1. Academic Validation
  2. Interactions between BRD4S, LOXL2, and MED1 drive cell cycle transcription in triple-negative breast cancer

Interactions between BRD4S, LOXL2, and MED1 drive cell cycle transcription in triple-negative breast cancer

  • EMBO Mol Med. 2023 Nov 8:e18459. doi: 10.15252/emmm.202318459.
Laura Pascual-Reguant 1 Queralt Serra-Camprubí 2 Debayan Datta 1 Damiano Cianferoni 1 Savvas Kourtis 1 Antoni Gañez-Zapater 1 Chiara Cannatá 1 Lorena Espinar 1 Jessica Querol 2 Laura García-López 1 Sara Musa-Afaneh 1 Maria Guirola 1 Anestis Gkanogiannis 1 Andrea Miró Canturri 2 3 Marta Guzman 2 Olga Rodríguez 2 Andrea Herencia-Ropero 2 Joaquin Arribas 2 3 4 5 6 Violeta Serra 2 Luis Serrano 1 Tian V Tian 2 Sandra Peiró 2 Sara Sdelci 1
Affiliations

Affiliations

  • 1 Centre for Genomic Regulation (CRG), The Barcelona Institute of Science and Technology, Barcelona, Spain.
  • 2 Vall d'Hebron Institute of Oncology (VHIO), Barcelona, Spain.
  • 3 IMIM (Hospital del Mar Medical Research Institute), Barcelona, Spain.
  • 4 Centro de Investigación Biomédica en Red de Cáncer, Monforte de Lemos, Madrid, Spain.
  • 5 Department of Biochemistry and Molecular Biology, Universitat Autónoma de Barcelona, Bellaterra, Spain.
  • 6 Institució Catalana de Recerca i Estudis Avançats (ICREA), Barcelona, Spain.
Abstract

Triple-negative breast Cancer (TNBC) often develops resistance to single-agent treatment, which can be circumvented using targeted combinatorial approaches.

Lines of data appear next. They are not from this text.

Organism: Danio rerio
Source: Gene Ontology annotations
Aspect: biological process
Evidence codes: IMP mutant phenotype; ISS sequence or structural similarity

Genes annotated directly (2):
- coq8b (coenzyme Q8B): involved in, ISS
- reln (reelin): acts upstream of or within, IMP PMID:31323192

Further genes annotated to more specific terms (7):
- agtpbp1 (ATP/GTP binding carboxypeptidase 1)
- atg4da (autophagy related 4D, cysteine peptidase a)
- atxn7 (ataxin 7)
- lhx1a (LIM homeobox 1a)
- prdm13 (PR domain containing 13)
- rbm7 (RNA binding motif protein 7)
- stub1 (STIP1 homology and U-Box containing protein 1)

GO term: cerebellar Purkinje cell layer morphogenesis
The process in which the anatomical structure of the cerebellar Purkinje cell layer is generated and organized. The Purkinje cell layer lies just underneath the molecular layer of the cerebellar cortex. It contains the neuronal cell bodies of the Purkinje cells that are arranged side by side in a single layer. Candelabrum interneurons are vertically oriented between the Purkinje cells. Purkinje neurons are inhibitory and provide the output of the cerebellar cortex through axons that project into the white matter. Extensive dendritic trees from the Purkinje cells extend upward in a single plane into the molecular layer where they synapse with parallel fibers of granule cells.
Identifier: GO:0021692
Parent terms: is a anatomical structure morphogenesis; part of cerebellar Purkinje cell layer development; part of cerebellar cortex morphogenesis
Child terms with annotated genes: cerebellar Purkinje cell layer structural organization (2); cerebellar Purkinje cell layer formation (5)
# anoxia resistant

Organism: Caenorhabditis elegans
Source: WormBase phenotype annotations

Animals fail to respond to trace amounts of oxygen that elicit a response in control animals.

Genes whose perturbation gives this phenotype (5):
- 21ur-15583 (ncRNA): (allele) WBPaper00037959
- daf-2 (Insulin-like receptor subunit beta;Protein kinase domain-containing protein;receptor protein-tyrosine kinase): (allele) WBPaper00046527
- nsy-1 (Mitogen-activated protein kinase kinase kinase nsy-1;mitogen-activated protein kinase kinase kinase): (allele) WBPaper00037959; (RNAi) WBPaper00037959
- sek-1 (Dual specificity mitogen-activated protein kinase kinase sek-1): (allele) WBPaper00037959
- tir-1 (ADP-ribosyl cyclase/cyclic ADP-ribose hydrolase;NAD(+) hydrolase tir-1;Sterile alpha and TIR motif-containing protein 1): (allele) WBPaper00037959

Identifier: WBPhenotype:0001381
Parent terms: is a anoxia response variant
apomorphine
Rattus norvegicus, DrugCentral

Targets (29):
- Adra1a (adrenoceptor alpha 1A): pIC50 5.11; gpcr
- Adra1b (adrenoceptor alpha 1B): pIC50 5.11; gpcr
- Adra1d (adrenoceptor alpha 1D): pIC50 5.11; gpcr
- Adra2a (adrenoceptor alpha 2A): pIC50 7.2; gpcr
- Adra2b (adrenoceptor alpha 2B): pIC50 7.2; gpcr
- Adra2c (adrenoceptor alpha 2C): pIC50 7.2; gpcr
- Drd1 (dopamine receptor D1): pKi 7.28; gpcr
- Drd2 (dopamine receptor D2): pKi 8.74; gpcr
- Drd3 (dopamine receptor D3): pKi 7.44; gpcr
- Drd4 (dopamine receptor D4): pEC50 8.82; gpcr
- Drd5 (dopamine receptor D5): pIC50 9; gpcr
- Htr1a (5-hydroxytryptamine receptor 1A): pKi 6.53; gpcr
- Htr1b (5-hydroxytryptamine receptor 1B): pIC50 5.35; gpcr
- Htr1d (5-hydroxytryptamine receptor 1D): pIC50 5.35; gpcr
- Htr1f (5-hydroxytryptamine receptor 1F): pIC50 5.35; gpcr
- Htr2a (5-hydroxytryptamine receptor 2A): pIC50 5.35; gpcr
- Htr2b (5-hydroxytryptamine receptor 2B): pIC50 5.35; gpcr
- Htr2c (5-hydroxytryptamine receptor 2C): pIC50 5.35; gpcr
- Htr3a (5-hydroxytryptamine receptor 3A): pIC50 5.35; gpcr
- Htr3b (5-hydroxytryptamine receptor 3B): pIC50 5.35; gpcr
- Htr4 (5-hydroxytryptamine receptor 4): pIC50 5.35; gpcr
- Htr5a (5-hydroxytryptamine receptor 5A): pIC50 5.35; gpcr
- Htr5b (5-hydroxytryptamine (serotonin) receptor 5B): pIC50 5.35; gpcr
- Htr6 (5-hydroxytryptamine receptor 6): pIC50 5.35; gpcr
- Htr7 (5-hydroxytryptamine receptor 7): pKi 6.73; gpcr
- Oprd1 (opioid receptor, delta 1): pIC50 6.52; gpcr
- Oprk1 (opioid receptor, kappa 1): pIC50 6.52; gpcr
- Oprm1 (opioid receptor, mu 1): pIC50 6.52; gpcr
- Sigmar1 (sigma non-opioid intracellular receptor 1): pIC50 6.52; gpcr
Organism: Rattus norvegicus
Source: Rat Genome Database disease ontology annotations
Evidence codes: ISO sequence orthology

Genes annotated directly (4):
- Cdkn2a (cyclin-dependent kinase inhibitor 2A): ISO from CTD PMID:17300232
- Esr1 (estrogen receptor 1): ISO PMID:18076706
- Esr2 (estrogen receptor 2): ISO PMID:18076706
- Tp53 (tumor protein p53): ISO from CTD PMID:17300232

Disease: Vulvar Lichen Sclerosus
Atrophy and shriveling of the SKIN of the VULVA that is characterized by the whitish LICHEN SCLEROSUS appearance, inflammation, and PRURITUS.
Identifier: DOID:9000555
Synonyms: Kraurosis Vulvae; Lichen Sclerosus of Vulva; Vulva Lichen Sclerosus
Parent terms: is a vulvar disease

Here, we demonstrate that the simultaneous inhibition of LOXL2 and BRD4 synergistically limits TNBC proliferation in vitro and in vivo. Mechanistically, LOXL2 interacts in the nucleus with the short isoform of BRD4 (BRD4S), MED1, and the cell cycle transcriptional regulator B-MyB. These interactions sustain the formation of BRD4 and MED1 nuclear transcriptional foci and control cell cycle progression at the gene expression level. The pharmacological co-inhibition of LOXL2 and BRD4 reduces BRD4 nuclear foci, BRD4-MED1 colocalization, and the transcription of cell cycle genes, thus suppressing TNBC cell proliferation. Targeting the interaction between BRD4S and LOXL2 could be a starting point for the development of new Anticancer strategies for the treatment of TNBC.

Keywords

cell cycle; combinatorial therapy; gene expression; triple-negative breast cancer.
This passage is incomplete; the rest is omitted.